__TASK INSTRUCTIONS__. Copy out the data line by line exactly, from its start to the line bearing "Caption: used to", inclusive.

__INPUT DATA__.
========

Column: 12015_2018_9821_MOESM2_ESM.xlsx-significant_genes-gene
Caption: used to define significantly differentially expressed genes. RNA-Seq results are accessible in supplementary data **3**  (XLSX 3130 kb)
Genes (1595): AASDH, AASDHPPT, AATF, ABCB1, ABCE1, ABHD10, ABHD16A, ABHD4, ABI1, ABRACL, ACAA1, ACAA2, ACAD11, ACAT2, ACBD6, ACKR1, ACO1, ACO2, ACP1, ACP6, ACSS1, ACSS2, ACTL6A, ACTL6B, ACTR3, ACTR8, ACVR1, ACYP1, ACYP2, ADGRG3, ADGRG6, ADH5, ADIPOR1, ADK, ADPRHL1, ADPRS, ADSS2, AFTPH, AGAP4, AGPAT1, AIMP1, AK8, AKAP7, AKAP8L, AKR1C1, AKR1C3, AKR7L, AKTIP, ALAS1, ALAS2, ALCAM, ALDH18A1, ALDH2, ALG12, ALG14, ALG3, ALKBH1, ALKBH2, ALKBH3, ALOX5AP, AMD1, AMFR, AMN1, ANAPC10, ANAPC13, ANGPTL1, ANKHD1, ANKIB1, ANKRA2, ANKRD37, ANKRD50, ANKRD55, ANXA1, ANXA3, ANXA4, ANXA7, AP1S2, AP3B1, APEX2, APH1A, APOBEC3C, APOC1, APOE, APOL3, APOO, AQP4, ARAF, ARB2A, AREL1, ARFGAP3, ARHGAP17, ARHGEF33, ARK2N, ARL13B, ARL14EP, ARL4A, ARL6IP1, ARL6IP6, ARMCX1, ARMCX2, ARMCX3, ARMCX5, ARMCX5-GPRASP2, ARMCX6, ASAH1, ASB2, ASB9, ASNS, ASNSD1, ATAT1, ATE1, ATF7IP, ATG16L1, ATG4C, ATG5, ATIC, ATL1, ATOH8, ATOX1, ATP23, ATP2B1, ATP5MC1, ATP6V1E2, ATP8B3, ATPAF1, ATRAID, ATXN10, AUH, AVP, AZI2, AZIN1, B3GNT2, B4GALT3, BAMBI, BBS10, BCAP31, BCCIP, BCL2A1, BCS1L, BEX1, BHLHE40, BID, BKGD, BLMH, BLVRA, BOD1L2, BRCC3, BRIX1, BRMS1, BSDC1, BTBD1, BTBD3, BTK, BTN3A3, BTNL2, BUB3, BUD13, C10orf88, C10orf95, C11orf24, C11orf68, C15orf61, C18orf21, C1QL1, C1orf122, C1orf162, C1orf198, C1orf50, C1orf74, C20orf141, C21orf91, C3orf38, C4orf46, C5orf34, C6orf136, C7orf25, C9orf57, CA8, CALHM2, CALHM6, CAMKMT, CAPN7, CASP1, CASP3, CASP4, CASP9, CBFB, CBLN3, CBY2, CCDC107, CCDC112, CCDC127, CCDC159, CCDC172, CCDC25, CCDC28B, CCDC6, CCDC77, CCDC82, CCDC86, CCDC90B, CCDC91, CCNG1, CCNY, CCRL2, CD164, CD1C, CD200, CD22, CD300A, CD34, CD79B, CD9, CDC123, CDC23, CDC34, CDCA4, CDCA7, CDK17, CDK2AP2, CDK5, CDKN2AIP, CEACAM16, CELA1, CENPA, CENPC, CENPK, CENPU, CEP57, CEP70, CEP83, CEP89, CERS5, CETN2, CFAP20, CFAP69, CFAP96, CHCHD4, CHCHD7, CHERP, CHMP2B, CHMP4A, CHMP5, CHMP6, CHN2, CHPT1, CIAPIN1, CIBAR1, CINP, CKB, CKS1B, CLASRP, CLDN10, CLEC18C, CLEC2B, CLEC3A, CLK4, CLN5, CLPP, CLU, CMC1, CMC2, CMPK1, CMTM3, CMTM5, CMTR2, CNGA1, CNN1, CNN3, CNOT7, CNPY3, CNPY4, COA4, COA5, COA6, COG1, COIL, COL4A5, COMMD10, COMMD4, COMMD7, COMMD8, COPS2, COPS3, COPS6, COQ5, COQ8A, COQ9, CORO1C, COX11, COX14, COX17, CPQ, CPSF3, CRADD, CRBN, CRELD2, CRHBP, CRIPT, CRISP1, CRNKL1, CRP, CRYGD, CRYL1, CRYZ, CS, CSGALNACT2, CSPG4, CSTF1, CSTF2, CSTF2T, CSTF3, CTBS, CTCF, CTDSPL2, CTNNA1, CTNNBL1, CUL1, CUL2, CUL4A, CUTC, CWC22, CXCL14, CXXC5, CYB561A3, CYC1, CYP27B1, CYRIB, CYSLTR1, CYTL1, CZIB, DACH1, DAD1, DCAF13, DCPH1, DCTN6, DDB2, DDI1, DDIT4, DDX1, DDX10, DDX20, DDX23, DDX3X, DDX3Y, DDX47, DDX59, DDX60, DECR1, DEDD, DELE1, DEMA1, DERL2, DESI2, DEUP1, DEXI, DGLUCY, DGUOK, DHX15, DHX32, DIABLO, DMAC2, DNAAF11, DNAJA1, DNAJA2, DNAJB11, DNAJC12, DNAJC25, DNAJC8, DNASE1L3, DNLZ, DNTTIP1, DPAGT1, DPH5, DPM2, DPYD, DUSP1, DUSP11, DUSP12, DYNLRB1, DYNLT3, EAPP, EBP, ECHS1, ECSCR, ECSIT, EEIG2, EFCAB14, EFCAB9, EFHD1, EGFL6, EIF2B1, EIF2B5, EIF4A3, EIF4EBP1, EIPR1, ELK3, ELOVL1, ELP5, EMC3, EMC4, EMC7, EMC8, ENOPH1, ENTR1, EOLA2, EPB41L4B, EPHX4, EPM2AIP1, EPSTI1, ERAL1, ERCC8, ERG28, ERLEC1, ERLN, ERMARD, ERMP1, ERO1A, ESD, ETAA1, ETFB, ETFDH, ETFRF1, ETS2, EXOC4, EXOSC7, EXTL2, EZR, F8, F8A1, FA2H, FABP4, FAM185A, FAM199X, FAM216A, FAM221A, FAM24B, FAM8A1, FANCL, FAR1, FAR2, FARSB, FAS, FBF1, FBXL3, FBXL4, FBXL5, FBXO22, FBXO28, FBXO7, FBXO8, FBXW5, FBXW7, FCGRT, FCHO2, FCN1, FEM1B, FEZ2, FGF9, FKBP1B, FLAD1, FLOT1, FMR1, FN3KRP, FOLR2, FOLR3, FOXC1, FOXI3, FOXO1, FRG1, FTCDNL1, FUBP3, FUCA1, FUT8, FXYD6, G3BP1, G3BP2, G6PC3, GAB3, GABPB1, GABRA1, GABRE, GADD45A, GALC, GALE, GALNT1, GALNT7, GAPT, GAR1, GAS1, GATB, GATM, GBGT1, GCA, GDA, GDI2, GFM1, GID8, GIMAP2, GIMAP7, GINM1, GIT2, GLMN, GLRX5, GLT8D1, GLYATL2, GMCL1, GMNN, GMPS, GNA15, GNPAT, GNPDA2, GNPTG, GOLGA5, GOLGA6D, GOLGB1, GOLT1B, GON7, GPAA1, GPALPP1, GPATCH11, GPD1, GPN1, GPN3, GPR146, GPS2, GPX7, GREM1, GRHPR, GRPEL1, GSN, GSPT2, GSTA4, GSTM5, GSTT1, GTF2A2, GTF2B, GTF2E2, GTF2F2, GTF2I, GTF3C3, GTPBP4, GTSF1, GUCY1B1, GXYLT2, H1-0, H1-2, H1-4, H2AC17, H2AC6, H2BC15, H2BC21, H2BC3, H2BC5, H3C12, H3C6, HACD1, HACD3, HACL1, HAPLN2, HAS2, HAUS4, HBB, HBP1, HBQ1, HCCS, HDAC6, HDDC3, HDHD2, HDIP1, HDX, HEBP1, HIBCH, HINFP, HIPK3, HLA-DPB1, HLA-DRB5, HMBS, HMGCL, HNRNPH2, HNRNPLL, HNRNPR, HOPX, HOXA9, HPGD, HSBP1L1, HSD17B10, HSD17B11, HSD17B8, HSP90B1, HSPA14, HSPA1L, HSPA4, HSPD1, HTATIP2, HTATSF1, HTRA2, ICAM2, ID1, IDH1, IDH3A, IDH3G, IDI1, IFI27L1, IFIH1, IFIT2, IFIT5, IFNGR1, IFNGR2, IFRD2, IFT122, IFT25, IGBP1, IL2, IL20, IL7, IMMP2L, IMMT, IMP4, IMPA1, IMPDH2, INAFM1, ING2, INHA, INPP5K, INSYN1, INTS12, INTS6L, IQCB1, IQUB, IRF2, IRF5, ISOC1, ITGA10, ITGB1BP1, ITGB3BP, ITM2A, IVL, IWS1, JAK2, JRKL, JTB, KAT2B, KAT8, KBTBD3, KCNA2, KCNC3, KCNG4, KCNN4, KCTD13, KDM3A, KEAP1, KHDC1L, KHDRBS1, KHDRBS2, KIAA0586, KIAA1586, KIF23, KIF5B, KIFAP3, KIFBP, KIZ, KLF1, KLF10, KLHDC2, KLHDC3, KLHL9, KREMEN2, KRR1, KRT31, KRTAP24-1, KXD1, LACTB2, LAMTOR2, LAPTM4A, LCLAT1, LCMT1, LCOR, LCP1, LCP2, LDAH, LDOC1, LEMD3, LENG1, LEO1, LEPROTL1, LIG4, LIN37, LIN7A, LIN9, LIPA, LMAN2L, LMO3, LPL, LPXN, LRIF1, LRMDA, LRRC43, LRRC4C, LRRC59, LRRC70, LSM2, LSM5, LTA4H, LUC7L, LXN, LY86, LYN, LYPLA1, LYPLA2, LYPLAL1, LYRM1, LYSMD2, MACROH2A2, MAD2L1, MAD2L1BP, MAF1, MAGED2, MALSU1, MANSC4, MAP3K1, MAP3K7, MAPK9, MAPRE1, MBNL2, MCEE, MCM7, MCRS1, MCU, MCUB, MECP2, MED11, MED28, MED30, MED7, MED8, MEMO1, METAP2, METTL25, MFN1, MGMT, MGST2, MID1IP1, MIEN1, MIER1, MIF4GD, MINPP1, MKRN2, MLH1, MLLT3, MLX, MMS19, MMUT, MNAT1, MOB1A, MOCS2, MORF4L2, MOSPD2, MPHOSPH10, MPHOSPH6, MPND, MRAP2, MRE11, MRFAP1L1, MRGBP, MRPL1, MRPL17, MRPL18, MRPL20, MRPL22, MRPL24, MRPL27, MRPL28, MRPL3, MRPL34, MRPL36, MRPL43, MRPL48, MRPL54, MRPL9, MRPS12, MRPS18A, MRPS2, MRPS22, MRPS26, MRPS35, MRPS6, MRRF, MS4A8, MSL1, MSLN, MSMP, MSN, MTERF1, MTF2, MTFR1L, MTHFD2, MTHFS, MTM1, MTNAP1, MTRR, MTSS1, MTX1, MTX2, MXI1, MYCT1, MYD88, MYG1, MYL12B, MYNN, NAA10, NAA15, NAE1, NAP1L3, NAPG, NAPSA, NARS2, NAT10, NCF4, NCOA1, NDEL1, NDN, NDRG4, NDUFA12, NDUFA8, NDUFAB1, NDUFAF2, NDUFAF4, NDUFAF5, NDUFB5, NDUFS1, NDUFS4, NEMP1, NENF, NEU2, NFE2, NFE2L2, NGLY1, NGRN, NHLRC3, NICOL1, NIPSNAP1, NIPSNAP3B, NIT2, NME2, NME4, NMNAT3, NMRAL1, NMRK1, NMU, NOAZFP, NOB1, NOL10, NOP16, NOPCHAP1, NPEPL1, NPFFR1, NPM3, NPNT, NPRL2, NPTN, NR1H2, NR1H3, NR3C2, NRIP1, NSDHL, NSMCE1, NSMCE3, NSMCE4A, NT5C1B, NT5C3B, NT5DC2, NTRK1, NUB1, NUBP2, NUDCD2, NUDT11, NUDT14, NUDT21, NUP88, NXPE2, NXT1, NXT2, OAS1, OCEL1, OCIAD2, ODC1, OMA1, OPA1, OR2B3, OR2L3, OR4D5, OR4S1, OR52W1, OR9Q1, ORAI1, ORAI3, ORC3, ORC5, OSGIN2, OTUD6B, OXLD1, OXR1, OXSM, P3H1, PAAF1, PABIR1, PACC1, PAFAH1B3, PAK1, PAK1IP1, PANK2, PAQR9, PARP2, PARP4, PATE1, PATZ1, PAXBP1, PCCB, PCDHA3, PCDHB10, PCDHGA6, PCNX4, PDCD10, PDCD2, PDCD6IP, PDE6G, PDF, PDIA4, PDLIM4, PDRG1, PDS5B, PDXDC1, PDXP, PDZD11, PEBP1, PEF1, PELI2, PELO, PET117, PEX19, PF4, PFDN1, PFDN6, PFKM, PFKP, PGM2, PGRMC1, PHF20L1, PHF5A, PHF6, PHGDH, PIAS1, PIDD1, PIGC, PIGF, PIGH, PIGK, PIGN, PIGP, PIH1D1, PIN4, PIP4K2A, PIP4P2, PIRT, PJA1, PJA2, PJVK, PKIG, PLAA, PLAAT3, PLAGL1, PLAU, PLCL2, PLEKHB1, PLEKHF2, PLN, PLPP3, PLRG1, PLS3, PLSCR1, PM20D1, PMAIP1, PMPCB, POC1B, POLDIP2, POLDIP3, POLR1F, POLR2D, POLR2K, POLR3D, POLR3F, POLR3GL, POLR3K, PORCN, PPAN, PPBP, PPIL4, PPME1, PPP1CA, PPP1R12A, PPP1R7, PPP2R1A, PPP6C, PPT1, PRAF2, PRCP, PRDM13, PRDX3, PREP, PRG2, PRIM1, PRKG2, PRLHR, PRM3, PRMT2, PRMT9, PRNP, PROK2, PROS1, PRPF18, PRPF38A, PRPS1, PRRC1, PRSS3, PRSS33, PRSS8, PSENEN, PSIP1, PSMA1, PSMA2, PSMA3, PSMB10, PSMC5, PSMC6, PSMD1, PSMD10, PSMD12, PSMD14, PSMD2, PSME2, PSMG2, PTER, PTPN6, PTPRK, PTRH2, PTTG1, PUDP, PUS3, PUS7L, PXN, PYCARD, PYCR2, QDPR, QPCT, QTGAL, QTRT1, R3HCC1, R3HCC1L, RAB14, RAB1A, RAB24, RAB40A, RAB4A, RAB5IF, RAB9A, RABEPK, RABGGTB, RAC2, RAD18, RAD21, RAD51C, RAD54B, RAE1, RAF1, RALGAPB, RAMAC, RAMP2, RANBP2, RANBP6, RAP2C, RARS2, RASL11B, RASSF1, RBBP7, RBCK1, RBM12, RBM15B, RBM18, RBM42, RBM45, RBM7, RCBTB1, RDX, RECQL, REEP5, REN, REV1, REXO4, RFK, RFNG, RFX5, RFX7, RHEX, RHOT1, RIPK2, RIT1, RMI1, RMP64, RNASEH2B, RNASEH2C, RNF138, RNF139, RNF167, RNF19A, RNF208, RNF25, RNF6, RNFT1, RNH1, RNMT, RO60, RP9, RPA1, RPA3, RPAP3, RPF1, RPF2, RPP40, RPRD1A, RPS6KC1, RPUSD4, RRAGA, RRAGB, RRAGC, RRM1, RRM2B, RSBN1, RTCB, RTL8C, RTN3, RTRAF, RWDD2A, RWDD3, RXRB, S100A4, S1PR4, SAE1, SAMD13, SAMSN1, SAP30, SARAF, SAXO6, SBDS, SCAMP2, SCD, SCGB2A1, SCML1, SCNM1, SCOC, SCYL2, SDCCAG8, SDHAF1, SDHAF3, SDHB, SDHD, SDR39U1, SEC13, SEC23A, SEC24B, SELL, SELPLG, SENP7, SEPHS2, SERPINA5, SERPINE1, SESN1, SEZ6L, SF3B6, SFSWAP, SFT2D3, SFXN4, SGCA, SH3BGRL, SHH, SIGMAR1, SIL1, SIRT1, SIVA1, SLAIN1, SLC17A7, SLC18A2, SLC22A10, SLC22A16, SLC22A7, SLC24A5, SLC25A11, SLC25A14, SLC25A17, SLC25A24, SLC25A26, SLC25A28, SLC25A46, SLC27A2, SLC29A3, SLC2A8, SLC35A4, SLC35A5, SLC35B2, SLC35B3, SLC35D2, SLC35G2, SLC37A4, SLC39A1, SLC39A3, SLC39A8, SLC4A1AP, SLC5A7, SLC66A3, SLC71A2, SLC7A3, SLC9B2, SLCO1B3, SLCO2A1, SLFN11, SLIRP, SMAP1, SMARCAL1, SMARCB1, SMARCE1, SMC2, SMC4, SMG9, SMIM15, SMIM20, SMIM8, SMNDC1, SNAPC5, SNRK, SNRNP27, SNRPB, SNRPD1, SNRPD3, SNRPE, SNRPG, SNTB1, SNU13, SNX10, SNX16, SORL1, SOX18, SP3, SPAG7, SPART, SPCS2, SPDYC, SPG21, SPI1, SPIN2B, SPIN4, SPINK13, SPMIP5, SQOR, SRD5A1, SRI, SRP19, SRXN1, SSMEM1, ST7, STARD3NL, STARD4, STOML2, STT3B, STUB1, STX5, STX8, SUMF1, SUMO1, SUPT20H, SUPV3L1, SURF1, SURF2, SVBP, SYPL1, SYT8, TACC3, TAF10, TAF11, TAF9B, TANK, TAOK3, TARM1, TARS1, TAS1R2, TAS2R5, TBC1D19, TBC1D23, TBC1D25, TBCB, TBCC, TBCE, TBK1, TBPL1, TCEA1, TCP1, TCP11L2, TEC, TENT2, TENT5A, TERB2, TEX10, TEX2, TEX264, TEX30, TFB1M, TFB2M, TFEC, TFR2, TGFBI, TGFBRAP1, TGIF1, TGM6, TGS1, THAP1, THAP8, THOC6, THYN1, TIFAB, TIMCC, TIMM17A, TIMM21, TIMM23, TIMM29, TIMM8B, TIMMDC1, TIMP3, TIPARP, TLR1, TLR2, TM2D3, TM6SF1, TM9SF3, TMCO1, TMCO6, TMED1, TMED7, TMEM115, TMEM120A, TMEM125, TMEM126A, TMEM147, TMEM14A, TMEM14C, TMEM167B, TMEM183A, TMEM216, TMEM223, TMEM242, TMEM248, TMEM256, TMEM272, TMEM38B, TMEM42, TMEM60, TMEM70, TMEM80, TMEM9B, TMOD4, TMSB15B, TMX2, TMX4, TNFSF10, TNFSF11, TNIP2, TNKS2, TOMM22, TOMM34, TOMM5, TOMM6, TOP1, TOPORS, TOR1A, TOR3A, TOX3, TP53INP1, TPK1, TPSAB1, TPSB2, TRIAP1, TRIM21, TRIM22, TRIM28, TRIQK, TRMT11, TRMT1L, TRMT2A, TRMT61B, TRNAU1AP, TRNT1, TSEN15, TSFM, TSG101, TSLIG3A, TSPAN13, TSPAN2, TSPAN3, TSPAN31, TSPYL5, TSR2, TST, TTC14, TTC23L, TTC32, TTC33, TTC9C, TTLL9, TUBB2B, TUBB4B, TUBE1, TUSC2, TWF2, TWSG1, TXLNA, TXNDC17, TXNDC9, TXNRD1, TYW2, UBA3, UBE2A, UBE2D2, UBE2E2, UBE2E3, UBE2J1, UBE2K, UBE2Q2, UBE2Z, UBQLN2, UBQLNL, UCHL5, UCN3, UCP2, UFM1, UFSP2, UGP2, UMOD, UNC50, UPRT, UQCC2, UQCC6, UQCRC1, UQCRC2, UQCRH, URI1, UROD, USE1, USH1G, USP16, USP21, USP25, USP47, USPL1, UXS1, VAMP2, VAMP3, VAT1, VBP1, VCAM1, VCF1, VEZF1, VIPAS39, VMA12, VN1R5, VPS11, VPS25, VPS26A, VPS26B, VPS35, VPS37B, VPS39, VPS45, VRK1, VRK2, VWA5A, WARS2, WAS, WASF1, WASHC5, WASL, WBP11, WBP4, WDFY1, WDR43, WDR46, WDR75, WFDC6, WNT2, WRAP73, XPNPEP2, XPO4, XRCC1, XRN2, YEATS4, YIPF2, YIPF4, YRDC, YTHDF3, YWHAG, ZBTB11, ZBTB20, ZBTB21, ZBTB26, ZBTB5, ZBTB6, ZC3H14, ZC3H15, ZC3H8, ZCCHC18, ZCRB1, ZFAND1, ZFAND2B, ZFAND4, ZFAND6, ZFP36, ZFP37, ZFYVE21, ZHX1, ZIM2, ZKSCAN4, ZMAT5, ZMYM3, ZNF133, ZNF134, ZNF143, ZNF146, ZNF148, ZNF16, ZNF17, ZNF180, ZNF181, ZNF22, ZNF226, ZNF227, ZNF230, ZNF235, ZNF254, ZNF281, ZNF285, ZNF3, ZNF32, ZNF337, ZNF354A, ZNF366, ZNF383, ZNF384, ZNF404, ZNF436, ZNF473, ZNF484, ZNF512, ZNF540, ZNF558, ZNF560, ZNF567, ZNF582, ZNF585A, ZNF596, ZNF599, ZNF605, ZNF622, ZNF627, ZNF660, ZNF675, ZNF691, ZNF692, ZNF700, ZNF711, ZNF726, ZNF763, ZNF77, ZNF782, ZNF816, ZNF823, ZNF875, ZNF92, ZNF93, ZNHIT2, ZNHIT3, ZNRD2, ZNRF2, ZPR1, ZSCAN10, ZSCAN18, ZSCAN26, ZSCAN31, ZUP1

========

__SOLUTION TO THE PROBLEM__.
Column: 12015_2018_9821_MOESM2_ESM.xlsx-significant_genes-gene
Caption: used to define significantly differentially expressed genes. RNA-Seq results are accessible in supplementary data **3**  (XLSX 3130 kb)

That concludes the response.